--- What the task asks ---
Exactly reproduce the data from its first line through the line with "8. cysteine synthase", leaving out every line after it.

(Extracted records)
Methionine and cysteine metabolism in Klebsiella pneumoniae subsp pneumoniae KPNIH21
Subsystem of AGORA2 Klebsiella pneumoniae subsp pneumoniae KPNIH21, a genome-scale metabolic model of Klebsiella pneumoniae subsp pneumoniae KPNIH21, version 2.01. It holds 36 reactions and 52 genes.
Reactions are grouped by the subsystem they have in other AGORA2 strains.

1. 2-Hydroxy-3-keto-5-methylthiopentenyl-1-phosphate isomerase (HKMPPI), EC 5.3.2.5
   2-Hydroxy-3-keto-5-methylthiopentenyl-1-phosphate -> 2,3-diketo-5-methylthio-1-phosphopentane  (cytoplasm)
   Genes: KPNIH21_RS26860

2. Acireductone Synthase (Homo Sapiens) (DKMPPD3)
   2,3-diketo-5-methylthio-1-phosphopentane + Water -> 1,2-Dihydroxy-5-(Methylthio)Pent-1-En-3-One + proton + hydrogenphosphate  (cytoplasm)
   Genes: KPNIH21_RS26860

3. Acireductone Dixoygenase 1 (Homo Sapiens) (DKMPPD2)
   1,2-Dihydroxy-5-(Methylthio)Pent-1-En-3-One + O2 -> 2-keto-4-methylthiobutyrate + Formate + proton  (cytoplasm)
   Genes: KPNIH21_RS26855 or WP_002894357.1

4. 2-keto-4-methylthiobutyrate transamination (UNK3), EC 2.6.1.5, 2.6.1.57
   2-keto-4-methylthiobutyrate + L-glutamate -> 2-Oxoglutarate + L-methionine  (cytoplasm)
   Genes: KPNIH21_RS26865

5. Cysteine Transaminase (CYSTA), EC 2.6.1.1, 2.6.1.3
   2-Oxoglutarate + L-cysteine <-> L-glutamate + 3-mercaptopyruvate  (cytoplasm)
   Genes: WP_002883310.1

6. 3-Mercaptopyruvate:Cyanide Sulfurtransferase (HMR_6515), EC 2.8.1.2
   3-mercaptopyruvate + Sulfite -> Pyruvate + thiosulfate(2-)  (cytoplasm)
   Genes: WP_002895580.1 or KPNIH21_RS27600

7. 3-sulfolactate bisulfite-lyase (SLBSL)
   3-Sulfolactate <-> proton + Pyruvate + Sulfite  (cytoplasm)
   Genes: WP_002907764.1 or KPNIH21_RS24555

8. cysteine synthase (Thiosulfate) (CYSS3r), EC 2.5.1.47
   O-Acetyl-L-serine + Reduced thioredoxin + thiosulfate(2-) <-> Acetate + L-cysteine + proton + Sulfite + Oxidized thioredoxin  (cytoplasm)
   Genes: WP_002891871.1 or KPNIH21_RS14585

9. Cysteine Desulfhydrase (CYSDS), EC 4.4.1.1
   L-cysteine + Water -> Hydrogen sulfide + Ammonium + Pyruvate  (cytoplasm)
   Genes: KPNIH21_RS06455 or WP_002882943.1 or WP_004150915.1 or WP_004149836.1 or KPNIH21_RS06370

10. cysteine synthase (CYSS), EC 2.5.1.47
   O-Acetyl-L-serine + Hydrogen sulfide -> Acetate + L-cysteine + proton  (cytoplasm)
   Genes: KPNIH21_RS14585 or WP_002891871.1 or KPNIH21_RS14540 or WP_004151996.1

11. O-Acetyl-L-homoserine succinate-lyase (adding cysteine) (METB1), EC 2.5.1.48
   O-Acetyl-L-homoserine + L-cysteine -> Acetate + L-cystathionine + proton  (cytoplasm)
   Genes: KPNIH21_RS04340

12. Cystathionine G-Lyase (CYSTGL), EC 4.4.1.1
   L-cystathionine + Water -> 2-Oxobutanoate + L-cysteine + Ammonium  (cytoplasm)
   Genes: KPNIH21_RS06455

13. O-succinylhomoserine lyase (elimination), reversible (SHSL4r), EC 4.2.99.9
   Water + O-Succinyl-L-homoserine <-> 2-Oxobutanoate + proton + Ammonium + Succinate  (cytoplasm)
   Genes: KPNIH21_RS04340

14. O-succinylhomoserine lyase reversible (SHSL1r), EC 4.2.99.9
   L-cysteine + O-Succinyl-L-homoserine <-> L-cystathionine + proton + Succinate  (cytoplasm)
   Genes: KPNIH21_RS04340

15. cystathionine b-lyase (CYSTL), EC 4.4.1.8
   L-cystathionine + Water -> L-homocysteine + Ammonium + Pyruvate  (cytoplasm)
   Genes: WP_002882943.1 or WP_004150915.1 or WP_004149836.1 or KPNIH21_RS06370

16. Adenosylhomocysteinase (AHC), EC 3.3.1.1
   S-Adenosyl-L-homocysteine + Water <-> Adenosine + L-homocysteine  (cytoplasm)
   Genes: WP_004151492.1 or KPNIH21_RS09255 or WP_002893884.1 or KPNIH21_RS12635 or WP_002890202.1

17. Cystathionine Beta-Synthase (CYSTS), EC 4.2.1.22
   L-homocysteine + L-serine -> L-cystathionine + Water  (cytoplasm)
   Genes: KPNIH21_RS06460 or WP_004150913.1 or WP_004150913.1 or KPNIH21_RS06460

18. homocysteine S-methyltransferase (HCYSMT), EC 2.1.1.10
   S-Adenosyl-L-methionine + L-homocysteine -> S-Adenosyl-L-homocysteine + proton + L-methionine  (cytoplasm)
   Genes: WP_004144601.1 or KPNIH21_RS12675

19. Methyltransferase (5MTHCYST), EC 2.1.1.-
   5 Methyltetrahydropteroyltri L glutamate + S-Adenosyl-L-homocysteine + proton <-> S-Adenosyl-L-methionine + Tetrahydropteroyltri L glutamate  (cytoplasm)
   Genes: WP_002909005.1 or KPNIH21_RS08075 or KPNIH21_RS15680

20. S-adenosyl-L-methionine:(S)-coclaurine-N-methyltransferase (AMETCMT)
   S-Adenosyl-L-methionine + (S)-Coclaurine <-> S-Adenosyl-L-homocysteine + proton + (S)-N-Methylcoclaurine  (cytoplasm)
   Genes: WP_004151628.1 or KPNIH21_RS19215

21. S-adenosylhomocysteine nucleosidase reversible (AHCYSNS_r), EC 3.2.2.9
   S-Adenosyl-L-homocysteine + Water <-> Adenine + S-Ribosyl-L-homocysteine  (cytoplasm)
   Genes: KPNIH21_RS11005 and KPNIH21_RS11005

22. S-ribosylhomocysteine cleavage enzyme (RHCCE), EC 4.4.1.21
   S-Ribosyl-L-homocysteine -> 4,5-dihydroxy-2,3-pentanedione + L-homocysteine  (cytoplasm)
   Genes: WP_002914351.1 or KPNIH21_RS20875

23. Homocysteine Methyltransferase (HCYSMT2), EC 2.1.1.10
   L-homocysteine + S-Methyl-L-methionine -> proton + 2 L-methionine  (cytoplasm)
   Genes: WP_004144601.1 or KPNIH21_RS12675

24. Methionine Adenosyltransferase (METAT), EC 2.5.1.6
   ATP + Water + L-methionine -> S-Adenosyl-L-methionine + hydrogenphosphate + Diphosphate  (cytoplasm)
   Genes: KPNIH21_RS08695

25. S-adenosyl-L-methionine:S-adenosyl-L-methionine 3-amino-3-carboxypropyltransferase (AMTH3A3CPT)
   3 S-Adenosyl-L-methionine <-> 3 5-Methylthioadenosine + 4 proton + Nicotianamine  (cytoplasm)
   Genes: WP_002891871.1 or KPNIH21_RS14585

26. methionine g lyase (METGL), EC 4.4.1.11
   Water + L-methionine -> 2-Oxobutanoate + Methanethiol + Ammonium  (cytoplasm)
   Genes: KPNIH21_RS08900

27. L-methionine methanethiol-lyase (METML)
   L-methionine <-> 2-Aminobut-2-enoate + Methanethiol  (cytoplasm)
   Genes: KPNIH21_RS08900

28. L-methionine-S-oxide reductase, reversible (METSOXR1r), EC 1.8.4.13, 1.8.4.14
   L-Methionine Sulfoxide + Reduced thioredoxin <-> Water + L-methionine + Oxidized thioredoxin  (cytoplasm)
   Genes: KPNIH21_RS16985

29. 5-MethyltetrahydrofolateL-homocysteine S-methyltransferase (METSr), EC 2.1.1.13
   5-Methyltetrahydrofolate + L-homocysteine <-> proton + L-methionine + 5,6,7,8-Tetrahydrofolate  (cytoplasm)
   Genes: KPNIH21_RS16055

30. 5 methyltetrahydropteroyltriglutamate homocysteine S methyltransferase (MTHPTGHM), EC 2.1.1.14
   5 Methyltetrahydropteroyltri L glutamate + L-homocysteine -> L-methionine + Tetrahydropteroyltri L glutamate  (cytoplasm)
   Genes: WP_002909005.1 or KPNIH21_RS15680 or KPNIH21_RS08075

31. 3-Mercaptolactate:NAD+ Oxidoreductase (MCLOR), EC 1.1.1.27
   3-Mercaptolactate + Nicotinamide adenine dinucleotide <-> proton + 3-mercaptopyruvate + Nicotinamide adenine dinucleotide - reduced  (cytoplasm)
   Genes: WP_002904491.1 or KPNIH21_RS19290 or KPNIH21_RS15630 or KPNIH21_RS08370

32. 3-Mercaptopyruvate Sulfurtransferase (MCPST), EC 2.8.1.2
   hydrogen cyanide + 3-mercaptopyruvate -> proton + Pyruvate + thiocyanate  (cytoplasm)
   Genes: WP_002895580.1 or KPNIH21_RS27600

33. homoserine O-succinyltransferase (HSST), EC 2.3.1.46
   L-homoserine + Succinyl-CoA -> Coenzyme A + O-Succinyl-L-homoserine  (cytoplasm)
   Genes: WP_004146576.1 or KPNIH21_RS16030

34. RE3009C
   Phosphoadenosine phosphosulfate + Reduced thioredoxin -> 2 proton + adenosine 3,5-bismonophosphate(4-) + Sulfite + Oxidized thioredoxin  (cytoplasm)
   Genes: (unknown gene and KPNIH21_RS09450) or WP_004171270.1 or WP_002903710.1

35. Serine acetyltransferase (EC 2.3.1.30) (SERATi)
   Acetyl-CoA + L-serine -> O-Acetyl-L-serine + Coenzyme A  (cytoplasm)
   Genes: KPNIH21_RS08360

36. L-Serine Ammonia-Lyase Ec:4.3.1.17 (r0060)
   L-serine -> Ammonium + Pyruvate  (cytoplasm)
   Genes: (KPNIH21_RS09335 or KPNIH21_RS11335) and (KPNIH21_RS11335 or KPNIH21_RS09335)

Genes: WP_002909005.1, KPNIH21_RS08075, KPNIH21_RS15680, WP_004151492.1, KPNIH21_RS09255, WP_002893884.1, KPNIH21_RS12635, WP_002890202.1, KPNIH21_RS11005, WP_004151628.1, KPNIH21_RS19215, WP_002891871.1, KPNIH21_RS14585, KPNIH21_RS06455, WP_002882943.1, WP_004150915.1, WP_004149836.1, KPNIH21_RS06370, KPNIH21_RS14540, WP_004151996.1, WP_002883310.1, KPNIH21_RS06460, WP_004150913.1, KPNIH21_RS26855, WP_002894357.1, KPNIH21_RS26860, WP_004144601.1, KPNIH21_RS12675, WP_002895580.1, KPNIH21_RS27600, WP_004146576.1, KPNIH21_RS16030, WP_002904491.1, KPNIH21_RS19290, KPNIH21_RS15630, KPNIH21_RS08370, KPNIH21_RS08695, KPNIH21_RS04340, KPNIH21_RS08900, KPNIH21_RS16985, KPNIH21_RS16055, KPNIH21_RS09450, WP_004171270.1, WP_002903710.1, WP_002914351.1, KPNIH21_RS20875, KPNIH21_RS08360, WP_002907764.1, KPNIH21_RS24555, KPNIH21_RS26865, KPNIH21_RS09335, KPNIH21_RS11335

--- The answer ---
Methionine and cysteine metabolism in Klebsiella pneumoniae subsp pneumoniae KPNIH21
Subsystem of AGORA2 Klebsiella pneumoniae subsp pneumoniae KPNIH21, a genome-scale metabolic model of Klebsiella pneumoniae subsp pneumoniae KPNIH21, version 2.01. It holds 36 reactions and 52 genes.
Reactions are grouped by the subsystem they have in other AGORA2 strains.

1. 2-Hydroxy-3-keto-5-methylthiopentenyl-1-phosphate isomerase (HKMPPI), EC 5.3.2.5
   2-Hydroxy-3-keto-5-methylthiopentenyl-1-phosphate -> 2,3-diketo-5-methylthio-1-phosphopentane  (cytoplasm)
   Genes: KPNIH21_RS26860

2. Acireductone Synthase (Homo Sapiens) (DKMPPD3)
   2,3-diketo-5-methylthio-1-phosphopentane + Water -> 1,2-Dihydroxy-5-(Methylthio)Pent-1-En-3-One + proton + hydrogenphosphate  (cytoplasm)
   Genes: KPNIH21_RS26860

3. Acireductone Dixoygenase 1 (Homo Sapiens) (DKMPPD2)
   1,2-Dihydroxy-5-(Methylthio)Pent-1-En-3-One + O2 -> 2-keto-4-methylthiobutyrate + Formate + proton  (cytoplasm)
   Genes: KPNIH21_RS26855 or WP_002894357.1

4. 2-keto-4-methylthiobutyrate transamination (UNK3), EC 2.6.1.5, 2.6.1.57
   2-keto-4-methylthiobutyrate + L-glutamate -> 2-Oxoglutarate + L-methionine  (cytoplasm)
   Genes: KPNIH21_RS26865

5. Cysteine Transaminase (CYSTA), EC 2.6.1.1, 2.6.1.3
   2-Oxoglutarate + L-cysteine <-> L-glutamate + 3-mercaptopyruvate  (cytoplasm)
   Genes: WP_002883310.1

6. 3-Mercaptopyruvate:Cyanide Sulfurtransferase (HMR_6515), EC 2.8.1.2
   3-mercaptopyruvate + Sulfite -> Pyruvate + thiosulfate(2-)  (cytoplasm)
   Genes: WP_002895580.1 or KPNIH21_RS27600

7. 3-sulfolactate bisulfite-lyase (SLBSL)
   3-Sulfolactate <-> proton + Pyruvate + Sulfite  (cytoplasm)
   Genes: WP_002907764.1 or KPNIH21_RS24555

8. cysteine synthase (Thiosulfate) (CYSS3r), EC 2.5.1.47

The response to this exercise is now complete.